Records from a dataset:
== == ==

Citrate cycle (TCA cycle) in Porphyromonas gingivalis A7A1-28
Subsystem of 1403338.3 (emmamglass/Bacterial_Pathogens_GENRE_Database), a genome-scale metabolic model of Porphyromonas gingivalis A7A1-28. It holds 4 reactions and 7 genes.
The model file names no subsystems; reactions are grouped by the subsystem or pathway that their identifiers have in BiGG, VMH, KEGG or MetaCyc.

- ATP + Pyruvate + H2CO3 -> ADP + Phosphate + Oxaloacetate + H+ in the cytosol. Pyruvic Carboxylase (EC 6.4.1.1), encoded by crx:CRECT_0496 or pgi:PG_0249.
- NAD + L-Malate <-> NADH + Oxaloacetate + H+ in the cytosol. Malate Dehydrogenase (Nad) (EC 1.1.1.299, 1.1.1.37), encoded by pgn:PGN_1880.
- Succinate + Q <-> QH2 + Fumarate in the cytosol. Complex_II (EC 1.3.5.1), encoded by pgi:PG_1614 or pgi:PG_1616 or pgn:PGN_0497.
- L-Malate <-> H2O + Fumarate in the cytosol. Fumarate Hydratase (EC 4.2.1.2), encoded by pgn:PGN_0893.

Genes: crx:CRECT_0496, pgi:PG_0249, pgi:PG_1614, pgi:PG_1616, pgn:PGN_0497, pgn:PGN_0893, pgn:PGN_1880
KBase model GCF_000973725.1: Valine, leucine and isoleucine degradation
Organism: Pontibacter korlensis
21 reactions and 20 genes.
The model file names no subsystems; reactions are grouped by the subsystem or pathway that their identifiers have in BiGG, VMH, KEGG or MetaCyc.

- NAD + 2-methyl-3-hydroxy-butyryl-CoA <-> NADH + H+ + 2-Methylacetoacetyl-CoA in the cytosol. (2S,3S)-3-hydroxy-2-methylbutanoyl-CoA:NAD+ oxidoreductase (EC 1.1.1.178, 1.1.1.35), encoded by PKOR_RS14580 and PKOR_RS04360.
- Acetyl-CoA + Propionyl-CoA <-> CoA + 2-Methylacetoacetyl-CoA in the cytosol. acetyl-CoA:propanoyl-CoA 2-C-acetyltransferase (EC 2.3.1.16, 2.3.1.9), encoded by PKOR_RS04355 and PKOR_RS14590.
- Dihydrolipoamide + Isobutyryl-CoA <-> CoA + S-(2-Methylpropionyl)-dihydrolipoamide in the cytosol. 2-methylpropanoyl-CoA:enzyme N6-(dihydrolipoyl)lysine S-(2-methylpropanoyl)transferase (EC 2.3.1.168), encoded by PKOR_RS01000.
- Lipoamide + 2-Methyl-1-hydroxypropyl-TPP <-> TPP + S-(2-Methylpropionyl)-dihydrolipoamide in the cytosol. rxn07431 (EC 1.2.4.4), encoded by PKOR_RS15120 and PKOR_RS07460 and PKOR_RS18335.
- TPP + H+ + 3MOP -> CO2 + 2-Methyl-1-hydroxybutyl-TPP in the cytosol. rxn07434 (EC 1.2.4.4), encoded by PKOR_RS15120 and PKOR_RS07460 and PKOR_RS18335.
- Lipoamide + 2-Methyl-1-hydroxybutyl-TPP <-> TPP + S-(2-Methylbutanoyl)-dihydrolipoamide-E in the cytosol. rxn07435 (EC 1.2.4.4), encoded by PKOR_RS15120 and PKOR_RS07460 and PKOR_RS18335.
- Lipoamide + 3-Methyl-1-hydroxybutyl-TPP <-> TPP + S-(3-Methylbutanoyl)-dihydrolipoamide-E in the cytosol. rxn07433 (EC 1.2.4.4), encoded by PKOR_RS15120 and PKOR_RS07460 and PKOR_RS18335.
- TPP + H+ + 3-Methyl-2-oxobutanoate -> CO2 + 2-Methyl-1-hydroxypropyl-TPP in the cytosol. rxn07430 (EC 1.2.4.4), encoded by PKOR_RS15120 and PKOR_RS07460 and PKOR_RS18335.
- TPP + H+ + 4MOP -> CO2 + 3-Methyl-1-hydroxybutyl-TPP in the cytosol. rxn07432 (EC 1.2.4.4), encoded by PKOR_RS15120 and PKOR_RS07460 and PKOR_RS18335.
- Dihydrolipoamide + Isovaleryl-CoA <-> CoA + S-(3-Methylbutanoyl)-dihydrolipoamide-E in the cytosol. 3-methylbutanoyl-CoA:enzyme N6-(dihydrolipoyl)lysine S-(3-methylbutanoyl)transferase (EC 2.3.1.168), encoded by PKOR_RS01000.
- Dihydrolipoamide + 2-Methylbutyryl-CoA <-> CoA + S-(2-Methylbutanoyl)-dihydrolipoamide-E in the cytosol. (S)-2-methylbutanoyl-CoA:enzyme N6-(dihydrolipoyl)lysine S-(2-methylbutanoyl)transferase (EC 2.3.1.168), encoded by PKOR_RS01000.
- HMG-CoA <-> H2O + 3-Methylglutaconyl-CoA in the cytosol. (S)-3-Hydroxy-3-methylglutaryl-CoA hydro-lyase (trans-3-methylglutaconyl-CoA-forming) (EC 4.2.1.18), encoded by PKOR_RS14605.
- ATP + H2CO3 + Dimethylacryloyl-CoA <-> ADP + Phosphate + H+ + 3-Methylglutaconyl-CoA in the cytosol. 3-Methylcrotonoyl-CoA:carbon-dioxide ligase (ADP-forming) (EC 6.4.1.4), encoded by PKOR_RS09780.
- 2-Oxoglutarate + L-Isoleucine <-> L-Glutamate + 3MOP in the cytosol. L-Isoleucine:2-oxoglutarate aminotransferase (EC 2.6.1.42), encoded by PKOR_RS13890 and PKOR_RS13895 and PKOR_RS10030.
- 2-Oxoglutarate + L-Valine <-> L-Glutamate + 3-Methyl-2-oxobutanoate in the cytosol. L-Valine:2-oxoglutarate aminotransferase (EC 2.6.1.42, 2.6.1.6), encoded by PKOR_RS13890 and PKOR_RS13895 and PKOR_RS10030.
- 2-Oxoglutarate + L-Leucine <-> L-Glutamate + 4MOP in the cytosol. L-Leucine:2-oxoglutarate aminotransferase (EC 2.6.1.42, 2.6.1.6, 2.6.1.67), encoded by PKOR_RS13890 and PKOR_RS13895 and PKOR_RS10030.
- H2O + NAD + L-Leucine <-> NADH + NH3 + H+ + 4MOP in the cytosol. L-leucine:NAD+ oxidoreductase(deaminating) (EC 1.4.1.9), encoded by PKOR_RS06825.
- H2O + NAD + L-Valine <-> NADH + NH3 + H+ + 3-Methyl-2-oxobutanoate in the cytosol. L-Valine:NAD+ oxidoreductase(deaminating) (EC 1.4.1.-, 1.4.1.23, 1.4.1.9), encoded by PKOR_RS06825.
- H2O + Methacrylyl-CoA <-> (S)-3-Hydroxyisobutyryl-CoA in the cytosol. (S)-3-Hydroxyisobutyryl-CoA hydro-lyase (EC 4.2.1.17), encoded by PKOR_RS22185 and PKOR_RS03875 and PKOR_RS14575.
- 2-methyl-3-hydroxy-butyryl-CoA <-> H2O + Tiglyl-CoA in the cytosol. (2S,3S)-3-Hydroxy-2-methylbutanoyl-CoA hydro-liase (EC 4.2.1.17), encoded by (PKOR_RS22185 and PKOR_RS03875 and PKOR_RS14575) or PKOR_RS04360.
- L-methylmalonyl-CoA <-> Succinyl-CoA in the cytosol. (R)-Methylmalonyl-CoA CoA-carbonylmutase (EC 5.4.99.2), encoded by PKOR_RS09860 and PKOR_RS17575 and PKOR_RS09845.

Genes: PKOR_RS15120, PKOR_RS07460, PKOR_RS18335, PKOR_RS14580, PKOR_RS04360, PKOR_RS01000, PKOR_RS14605, PKOR_RS13890, PKOR_RS13895, PKOR_RS10030, PKOR_RS06825, PKOR_RS22185, PKOR_RS03875, PKOR_RS14575, PKOR_RS09860, PKOR_RS17575, PKOR_RS09845, PKOR_RS09780, PKOR_RS04355, PKOR_RS14590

== == ==

### Assignment
Starting at the first line of the data above, please restate word for word every line up to and including the one that holds "Subsystem of 1403338.3", and add nothing else.

### Expected answer
Citrate cycle (TCA cycle) in Porphyromonas gingivalis A7A1-28
Subsystem of 1403338.3 (emmamglass/Bacterial_Pathogens_GENRE_Database), a genome-scale metabolic model of Porphyromonas gingivalis A7A1-28. It holds 4 reactions and 7 genes.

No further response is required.